▶ _Problem description_
Beginning at the line containing "3'-diphosphatase: spoT (YP_0039)." in the material below and ending at the line containing "(YP_2704), gppA (YP_3175).", return each line exactly and add nothing.

▶ _Exercise data_
* (S)-3-Hydroxyisobutyrate <=> (S)-Methylmalonate semialdehyde. (S)-3-Hydroxyisobutyrate + NAD+ <=> (S)-Methylmalonate semialdehyde + NADH + H+ (R05066, EC 1.1.1.31). Catalysed by 3-hydroxyisobutyrate dehydrogenase: mmsB (YP_3899).
* (S)-Methylmalonate semialdehyde <=> Propanoyl-CoA. (S)-Methylmalonate semialdehyde + CoA + NAD+ <=> Propanoyl-CoA + CO2 + NADH + H+ (R00935, EC 1.2.1.27). Catalysed by malonate-semialdehyde dehydrogenase (acetylating) / methylmalonate-semialdehyde dehydrogenase: putA1.
* (9Z,12Z,15Z)-Octadecatrienoic acid <=> Phosphatidylcholine. Phosphatidylcholine + H2O <=> 1-Acyl-sn-glycero-3-phosphocholine + (9Z,12Z,15Z)-Octadecatrienoic acid (R07859, EC 3.1.1.4). Catalysed by phospholipase A1/A2: pldA (YP_3214).
* (9Z,12Z,15Z)-Octadecatrienoic acid <=> Phosphatidylcholine. Phosphatidylcholine + H2O <=> 2-Acyl-sn-glycero-3-phosphocholine + (9Z,12Z,15Z)-Octadecatrienoic acid (R07860, EC 3.1.1.32). Catalysed by phospholipase A1/A2: pldA.
* D-Phenylalanine <=> Phenylpyruvate. D-Phenylalanine + H2O + Quinone <=> Phenylpyruvate + Ammonia + Hydroquinone (R01374, EC 1.4.5.1). Catalysed by D-amino-acid dehydrogenase: dadA1 (YP_1948).
* L-Phenylalanine <=> 2-Phenylacetamide. L-Phenylalanine + Oxygen <=> 2-Phenylacetamide + CO2 (R00698, EC 1.11.1.21). Catalysed by catalase-peroxidase: katG (YP_0367).
* L-Phenylalanine <=> Phenethylamine. L-Phenylalanine <=> Phenethylamine + CO2 (R00699, EC 4.1.1.28). Catalysed by aromatic-L-amino-acid/L-tryptophan decarboxylase: dcd1.
* 4-Hydroxyphenylacetate <=> 3,4-Dihydroxyphenylacetate. 4-Hydroxyphenylacetate + Oxygen + NADH + H+ <=> 3,4-Dihydroxyphenylacetate + NAD+ + H2O (R02698, EC 1.14.14.9). Catalysed by 4-hydroxyphenylacetate 3-monooxygenase: hpaB (YP_1624); flavin reductase (NADH): hpaC.
* Mandelonitrile <=> Prunasin. Prunasin + H2O <=> Mandelonitrile + D-Glucose (R02558, EC 3.2.1.21). Catalysed by beta-glucosidase: bglB (YP_1160), bglX2 (YP_2934).
* Prunasin <=> Amygdalin. Prunasin + D-Glucose <=> Amygdalin + H2O (R02985, EC 3.2.1.21). Catalysed by beta-glucosidase: bglB, bglX2.
* Quercetin <=> Isoquercitrin. Isoquercitrin + H2O <=> Quercetin + beta-D-Glucose (R13065, EC 3.2.1.21). Catalysed by beta-glucosidase: bglB, bglX2.
* 4-Coumaryl alcohol <=> p-Hydroxyphenyl lignin (R04007, EC 1.11.1.21). Catalysed by catalase-peroxidase: katG.
* Coniferyl alcohol <=> Guaiacyl lignin (R02596, EC 1.11.1.21). Catalysed by catalase-peroxidase: katG.
* Sinapyl alcohol <=> Syringyl lignin (R03919, EC 1.11.1.21). Catalysed by catalase-peroxidase: katG.
* Itaconate <=> Itaconyl-CoA. ATP + Itaconate + CoA <=> ADP + Orthophosphate + Itaconyl-CoA (R02404, EC 6.2.1.5). Catalysed by succinyl-CoA synthetase alpha subunit: sucD; succinyl-CoA synthetase beta subunit: sucC.
* Itaconate <=> Itaconyl-CoA. Succinyl-CoA + Itaconate <=> Succinate + Itaconyl-CoA (R02407, EC 2.8.3.-). Catalysed by itaconate CoA-transferase: aCH1 (YP_1668).
* Glycerone phosphate <=> Methylglyoxal. Glycerone phosphate <=> Methylglyoxal + Orthophosphate (R01016, EC 4.2.3.3). Catalysed by methylglyoxal synthase: mgsA (YP_1332).
* 2-Deoxy-5-keto-D-gluconic acid 6-phosphate <=> 2-Deoxy-5-keto-D-gluconic acid. 2-Deoxy-5-keto-D-gluconic acid + ATP <=> 2-Deoxy-5-keto-D-gluconic acid 6-phosphate + ADP (R05661, EC 2.7.1.92). Catalysed by 5-dehydro-2-deoxygluconokinase: rbsK2 (YP_1130).
* D-Ribulose 5-phosphate <=> D-Ribulose. ATP + D-Ribulose <=> ADP + D-Ribulose 5-phosphate (R01526, EC 2.7.1.16, 2.7.1.47). Catalysed by L-ribulokinase: araB1 (YP_2050); D-ribulokinase: araB2 (YP_3910).
* GTP <=> GMP. GTP + H2O <=> GMP + Diphosphate (R00426, EC 3.6.1.9). Catalysed by nucleoside triphosphate diphosphatase: mazG.
* GTP <=> Guanosine 3'-diphosphate 5'-triphosphate. ATP + GTP <=> AMP + Guanosine 3'-diphosphate 5'-triphosphate (R00429, EC 2.7.6.5). Catalysed by GTP pyrophosphokinase: relA (YP_0306); GTP diphosphokinase / guanosine-3',5'-bis(diphosphate) 3'-diphosphatase: spoT (YP_0039).
* Guanosine 3'-diphosphate 5'-triphosphate <=> Guanosine 3',5'-bis(diphosphate). Guanosine 3'-diphosphate 5'-triphosphate + H2O <=> Guanosine 3',5'-bis(diphosphate) + Orthophosphate (R03409, EC 3.6.1.11, 3.6.1.40). Catalysed by exopolyphosphatase / guanosine-5'-triphosphate,3'-diphosphate pyrophosphatase: ppx (YP_2704), gppA (YP_3175).
* Guanosine 3',5'-bis(diphosphate) <=> GDP. Guanosine 3',5'-bis(diphosphate) + H2O <=> GDP + Diphosphate (R00336, EC 3.1.7.2). Catalysed by GTP diphosphokinase / guanosine-3',5'-bis(diphosphate) 3'-diphosphatase: spoT.
* GDP <=> GTP. GTP + Pyruvate <=> GDP + Phosphoenolpyruvate (R00430, EC 2.7.1.40). Catalysed by pyruvate kinase: pykA, pykF.
* GTP <=> 3',5'-Cyclic GMP. GTP <=> 3',5'-Cyclic GMP + Diphosphate (R00434, EC 4.6.1.1). Catalysed by adenylate cyclase, class 1: cyaA (YP_3199); adenylate cyclase, class 2: cyaB (YP_0959).
* 3',5'-Cyclic GMP <=> GMP. 3',5'-Cyclic GMP + H2O <=> GMP (R01234, EC 3.1.4.17). Catalysed by 3',5'-cyclic-nucleotide phosphodiesterase: YP_2500.
* GMP <=> Guanosine. ATP + Guanosine <=> ADP + GMP (R01228, EC 2.7.1.73). Catalysed by inosine kinase: gsk (YP_0831).
* Guanine <=> GMP. GMP + Diphosphate <=> Guanine + 5-Phospho-alpha-D-ribose 1-diphosphate (R01229, EC 2.4.2.22, 2.4.2.8). Catalysed by hypoxanthine phosphoribosyltransferase: hpt (YP_0277); xanthine phosphoribosyltransferase: gpt (YP_0708).
* Xanthine <=> Xanthosine 5'-phosphate. Xanthosine 5'-phosphate + Diphosphate <=> Xanthine + 5-Phospho-alpha-D-ribose 1-diphosphate (R02142, EC 2.4.2.22, 2.4.2.8). Catalysed by hypoxanthine phosphoribosyltransferase: hpt; xanthine phosphoribosyltransferase: gpt.
* Xanthosine 5'-phosphate <=> Xanthosine. Xanthosine 5'-phosphate + H2O <=> Xanthosine + Orthophosphate (R02719, EC 3.1.3.5). Catalysed by 5'/3'-nucleotidase: surE.
* Xanthosine <=> Xanthine. Xanthosine + Orthophosphate <=> Xanthine + alpha-D-Ribose 1-phosphate (R02297, EC 2.4.2.1). Catalysed by purine-nucleoside phosphorylase: xapA; purine-nucleoside phosphorylase: deoD; purine/pyrimidine-nucleoside phosphorylase: YP_0722.
* dGTP <=> dGMP. dGTP + H2O <=> dGMP + Diphosphate (R01855, EC 3.6.1.-). Catalysed by XTP/dITP diphosphohydrolase: YP_3497.
* dGTP <=> Deoxyguanosine. dGTP + H2O <=> Deoxyguanosine + Triphosphate (R01856, EC 3.1.5.1). Catalysed by dGTPase: dgt (YP_0302).
* Deoxyguanosine <=> dGMP. dGMP + H2O <=> Deoxyguanosine + Orthophosphate (R01968, EC 3.1.3.5, 3.1.3.89). Catalysed by 5'/3'-nucleotidase: surE; 5'-deoxynucleotidase: YP_2370.
* Deoxyguanosine <=> Guanine. Deoxyguanosine + Orthophosphate <=> Guanine + 2-Deoxy-D-ribose 1-phosphate (R01969, EC 2.4.2.1). Catalysed by purine-nucleoside phosphorylase: xapA; purine-nucleoside phosphorylase: deoD.
* GTP <=> dGTP. GTP + Formate <=> dGTP + CO2 + H2O (R11633, EC 1.1.98.6). Catalysed by ribonucleoside-triphosphate reductase (formate): nrdD (YP_0631).
* Dihydrofolate <=> Folate. Dihydrofolate + NAD+ <=> Folate + NADH + H+ (R02235, EC 1.5.1.3). Catalysed by dihydrofolate reductase: folA.
* Folate <=> Tetrahydrofolate. Tetrahydrofolate + 2 NAD+ <=> Folate + 2 NADH + 2 H+ (R00937, EC 1.5.1.3). Catalysed by dihydrofolate reductase: folA.
* Tetrahydrofolate <=> 10-Formyltetrahydrofolate. 10-Formyltetrahydrofolate + H2O <=> Formate + Tetrahydrofolate (R00944, EC 3.5.1.10). Catalysed by formyltetrahydrofolate deformylase: purU (YP_1970).
* Folinic acid <=> 5,10-Methenyltetrahydrofolate. ATP + Folinic acid + H+ <=> ADP + Orthophosphate + 5,10-Methenyltetrahydrofolate (R02301, EC 6.3.3.2). Catalysed by 5-formyltetrahydrofolate cyclo-ligase: YP_3610.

▶ _Problem solution_
* GTP <=> Guanosine 3'-diphosphate 5'-triphosphate. ATP + GTP <=> AMP + Guanosine 3'-diphosphate 5'-triphosphate (R00429, EC 2.7.6.5). Catalysed by GTP pyrophosphokinase: relA (YP_0306); GTP diphosphokinase / guanosine-3',5'-bis(diphosphate) 3'-diphosphatase: spoT (YP_0039).
* Guanosine 3'-diphosphate 5'-triphosphate <=> Guanosine 3',5'-bis(diphosphate). Guanosine 3'-diphosphate 5'-triphosphate + H2O <=> Guanosine 3',5'-bis(diphosphate) + Orthophosphate (R03409, EC 3.6.1.11, 3.6.1.40). Catalysed by exopolyphosphatase / guanosine-5'-triphosphate,3'-diphosphate pyrophosphatase: ppx (YP_2704), gppA (YP_3175).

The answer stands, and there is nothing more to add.